Cordain et al admit that the EA data is “qualitative” and “imprecise,”  and admit "considerable room for error" involved in translating this data into energy and macronutrient intakes, yet all of their more precise quantitative conclusions about macronutrient ratios rest on this somewhat shifty foundation. 

Milton had a few things to say about this use of the EA.  In her critical editorial comments  on Cordain et al, Milton lists some of the reasons she doubts the accuracy of conclusions drawn from unselective use of the EA dietary data on "hunters:"

1 The EA is “compiled largely from 20th century sources and written by ethnographers or others with disparate backgrounds, rarely interested in diet per se or trained in dietary collection techniques.”  These people would not compile accurate objective data about diet but would give their  subjective impressions.
2  “By the 20th century, most hunter-gatherers had vanished; many of those who remained had been displaced to marginal environments.”   Marginal environments may produce less edible plant matter than richer environments favored by agriculturalists; if given a environment richer in plant resources, they might choose something else.  For example, Inuit are forced to live on an animal-based diet because their environment does not supply calorically significant plant foods.  This doesn’t tell us anything about what they would do if they inhabited the lusher environments now under the control of agricultural people.   Similarly the contemporary !Kung live in a desert; what they eat now doesn’t tell us what their ancestors ate when the Khalahari was a lush land with many large permanent lakes.
3  “Some societies coded as hunter-gatherers in the Atlas probably were not exclusively hunter-gatherers or were displaced agricultural peoples.”  More about this below.
4  “Because most of the ethnographers were male, they often did not associate with women, who typically collect and process plant resources.” 
5  “Finally, all the hunter-gatherers … included in the Atlas were modern-day humans with a rich variety of social and economic patterns and… not ‘survivors from the primitive condition of all mankind.’ (6). Their wide range of dietary behaviors does not fall into one standard macronutrient pattern that contemporary humans could emulate for better health.”
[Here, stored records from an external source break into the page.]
[Guanine ribonucleotide biosynthesis, IMP => GDP,GTP (module M00050, complete in this genome)]
1. IMP => Xanthosine 5'-phosphate. IMP + NAD+ + H2O <=> Xanthosine 5'-phosphate + NADH + H+ (R01130, EC 1.1.1.205). Catalysed by IMP dehydrogenase: N008_11925.
2. Xanthosine 5'-phosphate => GMP. ATP + Xanthosine 5'-phosphate + Ammonia <=> AMP + Diphosphate + GMP (R01230, EC 6.3.5.2). Catalysed by GMP synthase (glutamine-hydrolysing): N008_00335. Alternatively: ATP + Xanthosine 5'-phosphate + L-Glutamine + H2O <=> AMP + Diphosphate + GMP + L-Glutamate (R01231, EC 6.3.5.2). Catalysed by GMP synthase (glutamine-hydrolysing): N008_00335.
3. GMP <=> GDP. ATP + GMP <=> ADP + GDP (R00332, EC 2.7.4.8). Catalysed by guanylate kinase: N008_11230.
4. GDP <=> GTP. ATP + GDP <=> ADP + GTP (R00330, EC 2.7.4.6). Catalysed by nucleoside-diphosphate kinase: N008_05395.

[Pyrimidine ribonucleotide biosynthesis, UMP => UDP/UTP,CDP/CTP (module M00052, complete in this genome)]
1. UMP <=> UDP. ATP + UMP <=> ADP + UDP (R00158, EC 2.7.4.22). Catalysed by uridylate kinase: pyrH (N008_11245).
2. UDP <=> UTP. ATP + UDP <=> ADP + UTP (R00156, EC 2.7.4.6). Catalysed by nucleoside-diphosphate kinase: N008_05395.
3. UTP => CTP. ATP + UTP + Ammonia <=> ADP + Orthophosphate + CTP (R00571, EC 6.3.4.2). Catalysed by CTP synthase: pyrG (N008_13760). Alternatively: ATP + UTP + L-Glutamine + H2O <=> ADP + Orthophosphate + CTP + L-Glutamate (R00573, EC 6.3.4.2). Catalysed by CTP synthase: pyrG.
4. CTP <=> CDP. ATP + CDP <=> ADP + CTP (R00570, EC 2.7.4.6). Catalysed by nucleoside-diphosphate kinase: N008_05395.

[Adenine ribonucleotide biosynthesis, IMP => ADP,ATP (module M00049, complete in this genome)]
1. IMP => N6-(1,2-Dicarboxyethyl)-AMP. GTP + IMP + L-Aspartate <=> GDP + Orthophosphate + N6-(1,2-Dicarboxyethyl)-AMP (R01135, EC 6.3.4.4). Catalysed by adenylosuccinate synthase: N008_14160.
2. N6-(1,2-Dicarboxyethyl)-AMP => AMP. N6-(1,2-Dicarboxyethyl)-AMP <=> Fumarate + AMP (R01083, EC 4.3.2.2). Catalysed by adenylosuccinate lyase: N008_14215.
3. AMP <=> ADP. ATP + AMP <=> 2 ADP (R00127, EC 2.7.4.3). Catalysed by adenylate kinase: N008_03860.
4. ADP <=> ATP. ATP + NDP <=> ADP + Nucleoside triphosphate (R00331, EC 2.7.4.6). Catalysed by nucleoside-diphosphate kinase: N008_05395.

[Guanine ribonucleotide degradation, GMP => Urate (module M00959, complete in this genome)]
1. GMP => Guanosine. GMP + H2O <=> Guanosine + Orthophosphate (R01227, EC 3.1.3.5). Catalysed by 5'-nucleotidase: N008_03775, N008_13050; 5'/3'-nucleotidase: N008_18980.
2. Guanosine <=> Guanine. Guanosine + Orthophosphate <=> Guanine + alpha-D-Ribose 1-phosphate (R02147, EC 2.4.2.1). Catalysed by purine-nucleoside phosphorylase: N008_02755.
3. Guanine => Xanthine. Guanine + H2O <=> Xanthine + Ammonia (R01676, EC 3.5.4.3). Catalysed by guanine deaminase: N008_00180.
4. Xanthine => Urate. Xanthine + NAD+ + H2O <=> Urate + NADH + H+ (R02103, EC 1.17.1.4). Catalysed by xanthine dehydrogenase YagR molybdenum-binding subunit: N008_00970, N008_15910, N008_17690; xanthine dehydrogenase YagS FAD-binding subunit: N008_00975, N008_15905, N008_17695; xanthine dehydrogenase small subunit: N008_04100; xanthine dehydrogenase large subunit: N008_04110; xanthine dehydrogenase YagT iron-sulfur-binding subunit: N008_00980, N008_15900, N008_17700.

[Pyrimidine deoxyribonucleotide biosynthesis, UDP => dTTP (module M00938, partly present)]
1. UDP <=> dUDP. Reaction R02018 (N008_08990, N008_09005), as in step 7 of module M00053.
2. dUDP <=> dUTP. Reaction R02331 (N008_05395), as in step 8 of module M00053.
3. dUTP => dUMP. dUTP + H2O <=> dUMP + Diphosphate (R02100, EC 3.6.1.23). Catalysed by dUTP diphosphatase: N008_05840.
4. dUMP => dTMP. dUMP + 5,10-Methylenetetrahydrofolate <=> Dihydrofolate + dTMP (R02101, EC 2.1.1.45). Catalysed by thymidylate synthase: N008_17305.
5. dTMP => dTDP. Reaction R02094. No gene of this genome is placed on this step.
6. dTDP <=> dTTP. ATP + dTDP <=> ADP + dTTP (R02093, EC 2.7.4.6). Catalysed by nucleoside-diphosphate kinase: N008_05395.

[Adenine ribonucleotide degradation, AMP => Urate (module M00958, partly present)]
1. AMP => IMP. Reaction R00181. No gene of this genome is placed on this step.
2. IMP => Inosine. IMP + H2O <=> Inosine + Orthophosphate (R01126, EC 3.1.3.5). Catalysed by 5'-nucleotidase: N008_03775, N008_13050; 5'/3'-nucleotidase: N008_18980.
3. From the substrate of step 1: AMP => Adenosine. AMP + H2O <=> Adenosine + Orthophosphate (R00183, EC 3.1.3.5). Catalysed by 5'-nucleotidase: N008_03775, N008_13050; 5'/3'-nucleotidase: N008_18980.
4. Adenosine => Inosine. Reaction R01560. No gene of this genome is placed on this step.
5. Inosine <=> Hypoxanthine. Inosine + Orthophosphate <=> Hypoxanthine + alpha-D-Ribose 1-phosphate (R01863, EC 2.4.2.1). Catalysed by purine-nucleoside phosphorylase: N008_02755.
6. Hypoxanthine => Xanthine. Hypoxanthine + NAD+ + H2O <=> Xanthine + NADH + H+ (R01768, EC 1.17.1.4). Catalysed by xanthine dehydrogenase YagR molybdenum-binding subunit: N008_00970, N008_15910, N008_17690; xanthine dehydrogenase YagS FAD-binding subunit: N008_00975, N008_15905, N008_17695; xanthine dehydrogenase small subunit: N008_04100; xanthine dehydrogenase large subunit: N008_04110; xanthine dehydrogenase YagT iron-sulfur-binding subunit: N008_00980, N008_15900, N008_17700.
7. Xanthine => Urate. Reaction R02103 (N008_00970, N008_15910, N008_17690, N008_00975, N008_15905, N008_17695, N008_04100, N008_04110, N008_00980, N008_15900, N008_17700), as in step 4 of module M00959.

All of these factors introduce considerable room for error in the EA representations of hunter-gatherer diets, several producing a bias toward an impression that hunter-gatherers favored animal over plant foods. 

In her letter to the AJCN that also accompanied the Cordain et al paper, Milton made further remarks:


“In his 1968 analysis of hunter-gatherer diets, [Richard] Lee (8) reclassified some Atlas data and also excluded mounted hunters with guns and ‘casual’ agriculturalists from his database. In Lee's opinion, only 24 societies from all of Africa, Asia, Australia, and South America could be classified as hunter-gatherers, whereas North America alone contained >80% (135) of the 165 ‘hunting’ societies listed in the Atlas.”
“In contrast, in their analysis, Cordain et al (1) identified 229 hunter-gatherer societies in the Atlas; they also combined 2 of Lee's discrete categories (hunting and fishing) to estimate the total contribution of animal foods to energy subsistence. Given the uneven quality of most dietary data in the Atlas, the overrepresentation of hunter-gatherer societies from more temperate locales and the differences in classification and data analysis between these authors, different conclusions seem inevitable and all conclusions appear to merit closer study.”

Richard Lee provided his opinion in his essay “What hunters do for a living, or, how to make out on scarce resources” published in the book he edited, Man the Hunter (1968).  According to the University of Toronto Archives and Records:  “Prof Lee has published over 100 articles and chapters in books. He has authored several books including Man the Hunter (1968), Kalahari Hunter Gathers (1976), Politics and History in Band Societies (1982) and The Dobe Ju/’hoansi (2003). Most recognized is his 1979 , The !Kung San: Men and Women and Work in a Foraging Society, listed in American Scientist list of the 100 most important works in science of the 20th century.”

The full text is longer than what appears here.